*** WORKING DATA

Organism: Xenopus tropicalis
Source: Gene Ontology annotations
Aspect: molecular function
Evidence codes: IBA biological aspect of ancestor

Genes annotated directly (2):
- atg14 (autophagy related 14): enables, IBA
- wdr91 (WD repeat domain 91): enables, IBA

GO term: phosphatidylinositol 3-kinase regulator activity
Modulates the activity of a phosphatidylinositol 3-kinase (PI3K). Regulatory subunits can link a PI3K catalytic subunit to upstream signaling events and help position the catalytic subunits close to their lipid substrates.
Identifier: GO:0035014
Synonyms: phosphoinositide 3-kinase regulator activity; PI3K regulator activity
Parent terms: is a kinase regulator activity
Child terms with annotated genes: phosphatidylinositol 3-kinase inhibitor activity (1)
musculoskeletal system disease
Saccharomyces cerevisiae S288C, Alliance of Genome Resources disease annotations

A disease of anatomical entity that occurs in the muscular and/or skeletal system.

Identifier: DOID:17
Synonyms: musculoskeletal disease; musculoskeletal diseases; orthopedic disorder; orthopedic disorders
Parent terms: is a disease of anatomical entity
Child terms with annotated genes: autoimmune disease of musculoskeletal system (101); musculoskeletal system cancer (103); muscular disease (218); bone disease (316); cartilage disease (64); neuromuscular disease (312); connective tissue disease (406); Jaw Diseases (46); Foot Deformities (9); Musculoskeletal Abnormalities (219); Hand Deformities (13)
Further genes annotated only to more specific terms: 723
Evidence codes: IEA electronic annotation

Associated genes (4):
- NPL6 (Npl6p): implicated via orthology, IEA based on SUZ12 (Hsa)
- ATG21 (Atg21p): implicated via orthology, IEA based on WIPI2 (Hsa)
- ATG18 (phosphoinositide binding protein ATG18): implicated via orthology, IEA based on WIPI2 (Hsa)
- NCP1 (NADPH--hemoprotein reductase): implicated via orthology, IEA based on POR (Hsa)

******

## TASK STATEMENT
Set the entries above down once more, exactly as they stand.

## RESPONSE BELOW
Organism: Xenopus tropicalis
Source: Gene Ontology annotations
Aspect: molecular function
Evidence codes: IBA biological aspect of ancestor

Genes annotated directly (2):
- atg14 (autophagy related 14): enables, IBA
- wdr91 (WD repeat domain 91): enables, IBA

GO term: phosphatidylinositol 3-kinase regulator activity
Modulates the activity of a phosphatidylinositol 3-kinase (PI3K). Regulatory subunits can link a PI3K catalytic subunit to upstream signaling events and help position the catalytic subunits close to their lipid substrates.
Identifier: GO:0035014
Synonyms: phosphoinositide 3-kinase regulator activity; PI3K regulator activity
Parent terms: is a kinase regulator activity
Child terms with annotated genes: phosphatidylinositol 3-kinase inhibitor activity (1)
musculoskeletal system disease
Saccharomyces cerevisiae S288C, Alliance of Genome Resources disease annotations

A disease of anatomical entity that occurs in the muscular and/or skeletal system.

Identifier: DOID:17
Synonyms: musculoskeletal disease; musculoskeletal diseases; orthopedic disorder; orthopedic disorders
Parent terms: is a disease of anatomical entity
Child terms with annotated genes: autoimmune disease of musculoskeletal system (101); musculoskeletal system cancer (103); muscular disease (218); bone disease (316); cartilage disease (64); neuromuscular disease (312); connective tissue disease (406); Jaw Diseases (46); Foot Deformities (9); Musculoskeletal Abnormalities (219); Hand Deformities (13)
Further genes annotated only to more specific terms: 723
Evidence codes: IEA electronic annotation

Associated genes (4):
- NPL6 (Npl6p): implicated via orthology, IEA based on SUZ12 (Hsa)
- ATG21 (Atg21p): implicated via orthology, IEA based on WIPI2 (Hsa)
- ATG18 (phosphoinositide binding protein ATG18): implicated via orthology, IEA based on WIPI2 (Hsa)
- NCP1 (NADPH--hemoprotein reductase): implicated via orthology, IEA based on POR (Hsa)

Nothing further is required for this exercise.